**EXERCISE DETAILS**
Copy out the entries below exactly as they stand, but only from the line containing "Carbohydrate-active enzymes of" through the line containing "Taxonomy ID: 996".

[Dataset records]
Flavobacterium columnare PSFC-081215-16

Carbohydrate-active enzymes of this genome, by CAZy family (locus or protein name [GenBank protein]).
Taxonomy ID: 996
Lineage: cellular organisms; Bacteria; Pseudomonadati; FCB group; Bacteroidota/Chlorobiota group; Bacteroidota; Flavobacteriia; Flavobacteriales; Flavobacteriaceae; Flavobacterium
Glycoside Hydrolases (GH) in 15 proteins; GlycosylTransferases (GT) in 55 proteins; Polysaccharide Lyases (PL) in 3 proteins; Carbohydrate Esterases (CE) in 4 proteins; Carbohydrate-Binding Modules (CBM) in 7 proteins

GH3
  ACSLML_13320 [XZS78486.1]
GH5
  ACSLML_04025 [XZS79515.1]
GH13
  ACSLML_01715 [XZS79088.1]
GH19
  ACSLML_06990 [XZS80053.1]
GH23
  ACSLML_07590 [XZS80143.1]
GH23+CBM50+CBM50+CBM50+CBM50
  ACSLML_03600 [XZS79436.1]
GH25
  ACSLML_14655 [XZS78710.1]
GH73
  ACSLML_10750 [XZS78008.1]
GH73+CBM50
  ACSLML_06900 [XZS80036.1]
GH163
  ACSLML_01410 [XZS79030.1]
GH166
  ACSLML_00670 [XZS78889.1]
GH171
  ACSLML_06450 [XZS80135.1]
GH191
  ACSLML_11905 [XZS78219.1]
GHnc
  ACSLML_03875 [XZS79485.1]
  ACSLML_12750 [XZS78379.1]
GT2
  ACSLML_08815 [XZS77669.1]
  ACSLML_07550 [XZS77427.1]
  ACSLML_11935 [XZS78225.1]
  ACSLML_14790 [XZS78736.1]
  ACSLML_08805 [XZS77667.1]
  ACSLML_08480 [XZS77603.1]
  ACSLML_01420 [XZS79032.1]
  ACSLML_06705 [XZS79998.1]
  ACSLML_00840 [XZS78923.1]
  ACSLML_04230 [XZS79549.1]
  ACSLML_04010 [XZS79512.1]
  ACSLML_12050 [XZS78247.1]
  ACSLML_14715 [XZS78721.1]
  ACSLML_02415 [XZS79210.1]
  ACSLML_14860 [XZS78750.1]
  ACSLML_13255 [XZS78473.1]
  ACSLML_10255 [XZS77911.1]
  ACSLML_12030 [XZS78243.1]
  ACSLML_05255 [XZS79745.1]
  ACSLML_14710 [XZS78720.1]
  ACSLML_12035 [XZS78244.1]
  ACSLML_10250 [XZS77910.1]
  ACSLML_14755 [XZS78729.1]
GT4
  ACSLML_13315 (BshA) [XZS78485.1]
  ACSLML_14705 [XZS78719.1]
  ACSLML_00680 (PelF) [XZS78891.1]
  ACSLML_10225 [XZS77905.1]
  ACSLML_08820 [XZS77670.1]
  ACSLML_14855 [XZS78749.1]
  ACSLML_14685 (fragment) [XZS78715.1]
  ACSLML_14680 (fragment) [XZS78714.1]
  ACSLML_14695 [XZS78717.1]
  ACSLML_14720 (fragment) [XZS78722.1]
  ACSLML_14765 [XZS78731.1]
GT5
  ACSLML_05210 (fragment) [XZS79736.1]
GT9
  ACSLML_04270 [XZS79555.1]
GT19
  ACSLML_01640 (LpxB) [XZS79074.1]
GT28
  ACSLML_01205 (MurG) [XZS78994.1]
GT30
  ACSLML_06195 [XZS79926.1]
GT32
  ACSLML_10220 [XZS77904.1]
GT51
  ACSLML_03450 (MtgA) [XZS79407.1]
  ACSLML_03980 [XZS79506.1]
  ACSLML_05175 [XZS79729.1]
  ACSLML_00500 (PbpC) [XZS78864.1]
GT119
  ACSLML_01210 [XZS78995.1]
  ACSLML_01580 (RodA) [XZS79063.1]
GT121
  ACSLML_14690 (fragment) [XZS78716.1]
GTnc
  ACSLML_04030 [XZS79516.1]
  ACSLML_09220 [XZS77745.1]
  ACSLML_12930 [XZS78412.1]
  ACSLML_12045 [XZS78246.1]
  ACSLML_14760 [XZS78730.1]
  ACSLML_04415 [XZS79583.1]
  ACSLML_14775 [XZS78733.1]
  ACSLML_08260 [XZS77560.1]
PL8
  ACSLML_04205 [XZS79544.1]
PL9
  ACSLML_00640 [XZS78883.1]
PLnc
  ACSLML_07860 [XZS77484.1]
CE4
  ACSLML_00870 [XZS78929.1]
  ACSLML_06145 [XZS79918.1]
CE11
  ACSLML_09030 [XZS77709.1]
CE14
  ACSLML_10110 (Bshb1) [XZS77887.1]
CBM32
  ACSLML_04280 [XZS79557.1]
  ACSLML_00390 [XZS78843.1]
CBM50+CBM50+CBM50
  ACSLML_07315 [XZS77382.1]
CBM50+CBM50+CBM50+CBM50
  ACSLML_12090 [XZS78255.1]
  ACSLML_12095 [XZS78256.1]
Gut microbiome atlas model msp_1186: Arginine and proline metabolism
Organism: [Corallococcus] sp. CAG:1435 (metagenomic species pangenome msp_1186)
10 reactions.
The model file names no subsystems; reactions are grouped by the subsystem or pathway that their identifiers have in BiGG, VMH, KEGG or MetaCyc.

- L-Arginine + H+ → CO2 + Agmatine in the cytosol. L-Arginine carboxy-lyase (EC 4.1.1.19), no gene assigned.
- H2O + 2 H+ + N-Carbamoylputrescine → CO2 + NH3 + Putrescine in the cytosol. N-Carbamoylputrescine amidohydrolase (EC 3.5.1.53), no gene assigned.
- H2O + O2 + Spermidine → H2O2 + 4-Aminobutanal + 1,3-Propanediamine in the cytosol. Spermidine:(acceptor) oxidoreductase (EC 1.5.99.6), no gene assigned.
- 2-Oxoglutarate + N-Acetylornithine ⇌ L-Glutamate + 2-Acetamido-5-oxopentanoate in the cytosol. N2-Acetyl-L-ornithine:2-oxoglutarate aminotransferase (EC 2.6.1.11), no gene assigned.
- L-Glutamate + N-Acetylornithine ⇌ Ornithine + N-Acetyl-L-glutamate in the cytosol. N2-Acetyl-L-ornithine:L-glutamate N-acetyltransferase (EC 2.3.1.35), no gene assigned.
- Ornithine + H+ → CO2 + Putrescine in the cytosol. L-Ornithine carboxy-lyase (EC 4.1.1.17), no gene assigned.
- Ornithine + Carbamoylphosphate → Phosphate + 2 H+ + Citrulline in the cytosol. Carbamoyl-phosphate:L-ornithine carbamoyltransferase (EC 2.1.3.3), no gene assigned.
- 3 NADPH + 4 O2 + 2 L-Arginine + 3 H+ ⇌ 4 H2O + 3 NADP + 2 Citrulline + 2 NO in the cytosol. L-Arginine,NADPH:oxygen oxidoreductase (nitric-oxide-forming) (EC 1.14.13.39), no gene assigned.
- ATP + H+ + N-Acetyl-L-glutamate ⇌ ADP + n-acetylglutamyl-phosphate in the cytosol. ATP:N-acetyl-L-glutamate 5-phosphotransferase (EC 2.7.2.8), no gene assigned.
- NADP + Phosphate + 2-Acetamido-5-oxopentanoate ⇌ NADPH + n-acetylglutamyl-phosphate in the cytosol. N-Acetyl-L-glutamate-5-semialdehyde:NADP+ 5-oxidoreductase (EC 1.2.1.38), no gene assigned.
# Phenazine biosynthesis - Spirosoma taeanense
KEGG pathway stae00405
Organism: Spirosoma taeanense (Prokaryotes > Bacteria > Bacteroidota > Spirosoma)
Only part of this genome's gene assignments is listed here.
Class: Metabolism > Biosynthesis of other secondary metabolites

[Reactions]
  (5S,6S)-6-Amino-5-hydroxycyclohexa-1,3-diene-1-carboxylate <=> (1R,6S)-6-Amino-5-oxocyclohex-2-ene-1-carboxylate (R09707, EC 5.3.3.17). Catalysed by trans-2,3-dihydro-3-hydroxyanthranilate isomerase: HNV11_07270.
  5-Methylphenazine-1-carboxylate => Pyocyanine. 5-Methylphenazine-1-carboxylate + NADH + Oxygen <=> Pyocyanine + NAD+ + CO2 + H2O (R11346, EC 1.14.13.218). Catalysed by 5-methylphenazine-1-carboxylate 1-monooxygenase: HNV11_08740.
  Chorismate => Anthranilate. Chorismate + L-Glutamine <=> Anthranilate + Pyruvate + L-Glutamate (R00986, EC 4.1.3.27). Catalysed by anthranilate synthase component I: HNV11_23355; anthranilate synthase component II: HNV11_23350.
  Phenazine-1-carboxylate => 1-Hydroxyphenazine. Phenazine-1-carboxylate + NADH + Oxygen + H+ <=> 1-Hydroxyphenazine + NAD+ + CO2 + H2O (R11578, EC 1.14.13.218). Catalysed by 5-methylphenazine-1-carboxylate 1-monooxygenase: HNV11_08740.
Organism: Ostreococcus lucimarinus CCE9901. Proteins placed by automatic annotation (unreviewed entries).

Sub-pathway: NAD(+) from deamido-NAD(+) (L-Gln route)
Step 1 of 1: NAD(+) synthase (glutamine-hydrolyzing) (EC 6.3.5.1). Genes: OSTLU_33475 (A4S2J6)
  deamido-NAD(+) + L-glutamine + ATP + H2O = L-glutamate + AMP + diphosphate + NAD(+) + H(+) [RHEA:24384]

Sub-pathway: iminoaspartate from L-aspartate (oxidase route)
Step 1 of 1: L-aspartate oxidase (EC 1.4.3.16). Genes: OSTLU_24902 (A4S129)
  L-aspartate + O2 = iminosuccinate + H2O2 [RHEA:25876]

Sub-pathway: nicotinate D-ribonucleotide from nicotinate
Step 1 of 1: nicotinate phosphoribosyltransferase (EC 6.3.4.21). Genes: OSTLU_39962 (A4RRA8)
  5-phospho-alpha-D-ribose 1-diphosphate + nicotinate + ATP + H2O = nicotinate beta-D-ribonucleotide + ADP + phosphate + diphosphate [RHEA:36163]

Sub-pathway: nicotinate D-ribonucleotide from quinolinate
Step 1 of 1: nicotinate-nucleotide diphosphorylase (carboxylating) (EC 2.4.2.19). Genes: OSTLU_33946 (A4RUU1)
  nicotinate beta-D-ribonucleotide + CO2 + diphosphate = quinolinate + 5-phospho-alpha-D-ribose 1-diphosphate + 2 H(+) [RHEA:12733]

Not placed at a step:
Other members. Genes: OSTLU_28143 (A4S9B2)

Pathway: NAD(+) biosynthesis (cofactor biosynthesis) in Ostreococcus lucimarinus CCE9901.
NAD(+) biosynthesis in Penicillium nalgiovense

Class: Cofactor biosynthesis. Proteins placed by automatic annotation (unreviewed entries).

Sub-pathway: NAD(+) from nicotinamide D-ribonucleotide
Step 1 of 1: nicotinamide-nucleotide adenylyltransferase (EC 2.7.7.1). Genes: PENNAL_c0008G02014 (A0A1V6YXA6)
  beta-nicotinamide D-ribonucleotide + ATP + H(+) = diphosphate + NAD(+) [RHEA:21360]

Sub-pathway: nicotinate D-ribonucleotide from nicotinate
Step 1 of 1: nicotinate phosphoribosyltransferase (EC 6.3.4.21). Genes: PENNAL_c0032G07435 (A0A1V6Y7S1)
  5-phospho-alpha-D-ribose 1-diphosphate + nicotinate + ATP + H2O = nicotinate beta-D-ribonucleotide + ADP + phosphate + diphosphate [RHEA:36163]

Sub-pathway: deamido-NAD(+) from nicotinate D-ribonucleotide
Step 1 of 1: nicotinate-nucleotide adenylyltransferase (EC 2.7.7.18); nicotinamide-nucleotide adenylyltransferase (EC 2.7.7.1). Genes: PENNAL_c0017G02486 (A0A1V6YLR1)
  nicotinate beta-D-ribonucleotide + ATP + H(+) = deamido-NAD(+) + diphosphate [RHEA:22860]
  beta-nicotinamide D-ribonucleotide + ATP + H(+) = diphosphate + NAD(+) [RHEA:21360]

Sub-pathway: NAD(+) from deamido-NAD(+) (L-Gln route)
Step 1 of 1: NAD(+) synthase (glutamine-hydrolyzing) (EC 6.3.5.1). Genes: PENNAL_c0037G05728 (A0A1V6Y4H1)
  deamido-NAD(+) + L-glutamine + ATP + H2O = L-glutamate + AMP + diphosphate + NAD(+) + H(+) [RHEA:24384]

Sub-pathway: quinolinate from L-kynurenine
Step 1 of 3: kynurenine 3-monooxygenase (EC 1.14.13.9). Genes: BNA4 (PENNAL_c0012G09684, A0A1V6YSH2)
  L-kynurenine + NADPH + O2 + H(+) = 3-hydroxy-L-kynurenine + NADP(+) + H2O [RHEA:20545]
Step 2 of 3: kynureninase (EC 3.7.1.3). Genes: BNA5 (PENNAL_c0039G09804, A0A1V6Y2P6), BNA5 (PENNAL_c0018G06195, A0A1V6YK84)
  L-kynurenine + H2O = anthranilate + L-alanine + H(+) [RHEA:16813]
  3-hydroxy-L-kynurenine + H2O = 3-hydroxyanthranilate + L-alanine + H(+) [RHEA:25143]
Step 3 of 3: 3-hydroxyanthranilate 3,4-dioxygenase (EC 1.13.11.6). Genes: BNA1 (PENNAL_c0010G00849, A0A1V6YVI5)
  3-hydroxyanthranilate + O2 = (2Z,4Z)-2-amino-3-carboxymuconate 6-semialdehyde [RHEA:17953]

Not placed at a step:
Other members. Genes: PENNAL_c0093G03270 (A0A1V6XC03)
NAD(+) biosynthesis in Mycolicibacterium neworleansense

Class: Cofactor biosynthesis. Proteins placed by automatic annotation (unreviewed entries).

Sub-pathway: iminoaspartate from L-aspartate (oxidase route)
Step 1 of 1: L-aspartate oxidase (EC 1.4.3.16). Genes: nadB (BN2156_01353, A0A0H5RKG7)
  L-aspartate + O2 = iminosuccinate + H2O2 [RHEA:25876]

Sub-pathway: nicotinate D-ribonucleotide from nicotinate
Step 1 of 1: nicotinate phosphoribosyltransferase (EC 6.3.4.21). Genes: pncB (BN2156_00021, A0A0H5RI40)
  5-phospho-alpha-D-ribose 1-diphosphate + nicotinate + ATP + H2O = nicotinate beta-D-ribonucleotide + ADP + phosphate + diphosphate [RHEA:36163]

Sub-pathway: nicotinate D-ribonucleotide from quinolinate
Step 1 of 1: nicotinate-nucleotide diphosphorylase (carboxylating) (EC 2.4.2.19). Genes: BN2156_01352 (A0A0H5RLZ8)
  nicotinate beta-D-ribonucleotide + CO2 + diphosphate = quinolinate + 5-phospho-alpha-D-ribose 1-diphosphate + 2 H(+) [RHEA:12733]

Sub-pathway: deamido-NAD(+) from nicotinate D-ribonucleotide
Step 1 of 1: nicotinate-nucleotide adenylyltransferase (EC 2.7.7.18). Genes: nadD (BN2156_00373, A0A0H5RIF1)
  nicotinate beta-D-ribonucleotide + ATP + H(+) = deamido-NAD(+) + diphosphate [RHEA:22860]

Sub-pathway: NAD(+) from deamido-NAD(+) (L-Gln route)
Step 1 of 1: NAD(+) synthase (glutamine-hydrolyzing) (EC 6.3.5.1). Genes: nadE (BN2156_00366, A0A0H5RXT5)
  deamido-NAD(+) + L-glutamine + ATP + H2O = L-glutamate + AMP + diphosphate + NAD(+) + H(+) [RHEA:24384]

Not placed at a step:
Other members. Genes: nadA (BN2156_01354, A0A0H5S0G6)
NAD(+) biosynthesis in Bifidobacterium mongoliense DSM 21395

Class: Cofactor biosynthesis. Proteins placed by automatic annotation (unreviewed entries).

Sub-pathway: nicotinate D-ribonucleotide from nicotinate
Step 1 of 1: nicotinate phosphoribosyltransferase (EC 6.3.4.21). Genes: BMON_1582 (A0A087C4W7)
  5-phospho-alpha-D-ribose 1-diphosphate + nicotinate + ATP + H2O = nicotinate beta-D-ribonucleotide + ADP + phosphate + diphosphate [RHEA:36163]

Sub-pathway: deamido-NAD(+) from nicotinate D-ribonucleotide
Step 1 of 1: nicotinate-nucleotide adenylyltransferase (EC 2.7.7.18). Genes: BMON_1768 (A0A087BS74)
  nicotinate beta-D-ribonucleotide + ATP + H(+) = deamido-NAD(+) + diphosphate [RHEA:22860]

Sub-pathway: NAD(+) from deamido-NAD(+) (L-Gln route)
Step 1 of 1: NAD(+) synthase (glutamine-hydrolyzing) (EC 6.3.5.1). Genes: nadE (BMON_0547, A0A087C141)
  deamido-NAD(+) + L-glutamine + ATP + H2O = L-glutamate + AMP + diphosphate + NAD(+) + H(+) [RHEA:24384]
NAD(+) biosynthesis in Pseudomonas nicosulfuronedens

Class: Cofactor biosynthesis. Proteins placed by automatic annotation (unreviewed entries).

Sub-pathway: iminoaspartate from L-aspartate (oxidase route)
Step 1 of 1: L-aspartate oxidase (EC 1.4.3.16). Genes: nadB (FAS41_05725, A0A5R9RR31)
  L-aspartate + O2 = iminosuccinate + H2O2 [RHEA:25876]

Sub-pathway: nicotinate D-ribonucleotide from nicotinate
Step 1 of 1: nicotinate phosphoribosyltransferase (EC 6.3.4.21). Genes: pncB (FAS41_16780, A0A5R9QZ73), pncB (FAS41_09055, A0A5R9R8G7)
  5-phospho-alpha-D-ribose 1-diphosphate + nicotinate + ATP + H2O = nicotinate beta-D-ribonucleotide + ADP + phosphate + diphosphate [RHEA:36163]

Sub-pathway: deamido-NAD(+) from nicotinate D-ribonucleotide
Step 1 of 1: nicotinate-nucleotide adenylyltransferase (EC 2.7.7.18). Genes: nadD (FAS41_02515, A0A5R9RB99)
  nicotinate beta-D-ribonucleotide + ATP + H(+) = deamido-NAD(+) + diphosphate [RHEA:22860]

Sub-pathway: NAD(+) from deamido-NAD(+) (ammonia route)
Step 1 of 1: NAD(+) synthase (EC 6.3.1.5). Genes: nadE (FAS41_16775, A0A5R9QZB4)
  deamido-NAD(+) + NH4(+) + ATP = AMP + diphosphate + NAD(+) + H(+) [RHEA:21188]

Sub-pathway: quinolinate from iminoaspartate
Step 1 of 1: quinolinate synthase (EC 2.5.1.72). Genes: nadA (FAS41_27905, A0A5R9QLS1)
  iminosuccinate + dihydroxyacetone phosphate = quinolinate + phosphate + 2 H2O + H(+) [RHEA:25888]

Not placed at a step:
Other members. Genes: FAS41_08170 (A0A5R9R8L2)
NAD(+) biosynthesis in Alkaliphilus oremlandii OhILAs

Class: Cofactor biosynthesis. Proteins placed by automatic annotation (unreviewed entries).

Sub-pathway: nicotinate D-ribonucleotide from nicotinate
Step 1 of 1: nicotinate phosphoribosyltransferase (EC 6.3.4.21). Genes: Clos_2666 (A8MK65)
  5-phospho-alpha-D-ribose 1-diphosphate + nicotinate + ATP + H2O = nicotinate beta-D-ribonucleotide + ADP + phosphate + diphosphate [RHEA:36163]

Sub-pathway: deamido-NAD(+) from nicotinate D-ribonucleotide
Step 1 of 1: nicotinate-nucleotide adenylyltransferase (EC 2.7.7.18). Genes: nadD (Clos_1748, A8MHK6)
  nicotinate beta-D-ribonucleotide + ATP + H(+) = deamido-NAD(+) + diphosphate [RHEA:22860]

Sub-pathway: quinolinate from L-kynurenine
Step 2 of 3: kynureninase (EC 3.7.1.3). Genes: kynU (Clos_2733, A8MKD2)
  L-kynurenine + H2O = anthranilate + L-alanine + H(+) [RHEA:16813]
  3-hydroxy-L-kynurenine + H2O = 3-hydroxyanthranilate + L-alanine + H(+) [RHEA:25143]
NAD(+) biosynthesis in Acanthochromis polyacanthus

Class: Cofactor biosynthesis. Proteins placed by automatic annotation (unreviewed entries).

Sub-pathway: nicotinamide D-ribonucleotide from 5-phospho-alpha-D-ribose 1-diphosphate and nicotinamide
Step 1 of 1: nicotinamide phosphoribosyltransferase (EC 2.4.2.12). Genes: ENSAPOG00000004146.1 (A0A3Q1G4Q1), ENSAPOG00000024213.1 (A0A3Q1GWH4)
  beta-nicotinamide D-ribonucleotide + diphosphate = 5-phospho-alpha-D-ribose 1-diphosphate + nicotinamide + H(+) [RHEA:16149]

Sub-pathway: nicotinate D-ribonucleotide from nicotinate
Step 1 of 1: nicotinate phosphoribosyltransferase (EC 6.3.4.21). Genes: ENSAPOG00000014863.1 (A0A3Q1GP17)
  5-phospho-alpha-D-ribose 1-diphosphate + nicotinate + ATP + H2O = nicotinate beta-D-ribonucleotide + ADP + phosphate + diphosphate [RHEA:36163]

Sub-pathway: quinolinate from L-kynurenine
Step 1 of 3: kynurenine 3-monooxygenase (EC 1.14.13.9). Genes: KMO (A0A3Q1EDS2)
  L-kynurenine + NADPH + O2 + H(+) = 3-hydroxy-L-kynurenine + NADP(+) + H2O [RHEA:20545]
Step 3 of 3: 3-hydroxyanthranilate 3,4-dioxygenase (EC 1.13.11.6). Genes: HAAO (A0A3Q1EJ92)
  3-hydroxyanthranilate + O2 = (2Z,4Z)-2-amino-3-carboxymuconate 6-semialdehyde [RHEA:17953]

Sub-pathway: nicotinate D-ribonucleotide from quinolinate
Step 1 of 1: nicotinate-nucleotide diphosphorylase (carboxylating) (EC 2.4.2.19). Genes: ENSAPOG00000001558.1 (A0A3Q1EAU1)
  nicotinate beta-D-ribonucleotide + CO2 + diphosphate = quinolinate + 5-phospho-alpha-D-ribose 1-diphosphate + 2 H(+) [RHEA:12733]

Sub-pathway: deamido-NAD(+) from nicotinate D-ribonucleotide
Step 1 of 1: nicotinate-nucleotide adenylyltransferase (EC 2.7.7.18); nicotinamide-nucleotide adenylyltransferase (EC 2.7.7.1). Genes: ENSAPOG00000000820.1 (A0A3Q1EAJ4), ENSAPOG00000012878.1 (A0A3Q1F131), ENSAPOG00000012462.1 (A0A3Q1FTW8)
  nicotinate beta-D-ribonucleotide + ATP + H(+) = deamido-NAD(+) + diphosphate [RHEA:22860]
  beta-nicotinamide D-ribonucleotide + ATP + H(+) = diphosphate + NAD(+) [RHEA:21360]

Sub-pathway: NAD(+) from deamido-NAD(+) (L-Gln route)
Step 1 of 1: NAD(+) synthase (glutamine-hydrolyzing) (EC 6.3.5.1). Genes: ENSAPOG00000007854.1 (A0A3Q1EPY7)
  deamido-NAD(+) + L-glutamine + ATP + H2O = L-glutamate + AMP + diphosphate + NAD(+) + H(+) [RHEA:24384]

**RESPONSE AREA**
Carbohydrate-active enzymes of this genome, by CAZy family (locus or protein name [GenBank protein]).
Taxonomy ID: 996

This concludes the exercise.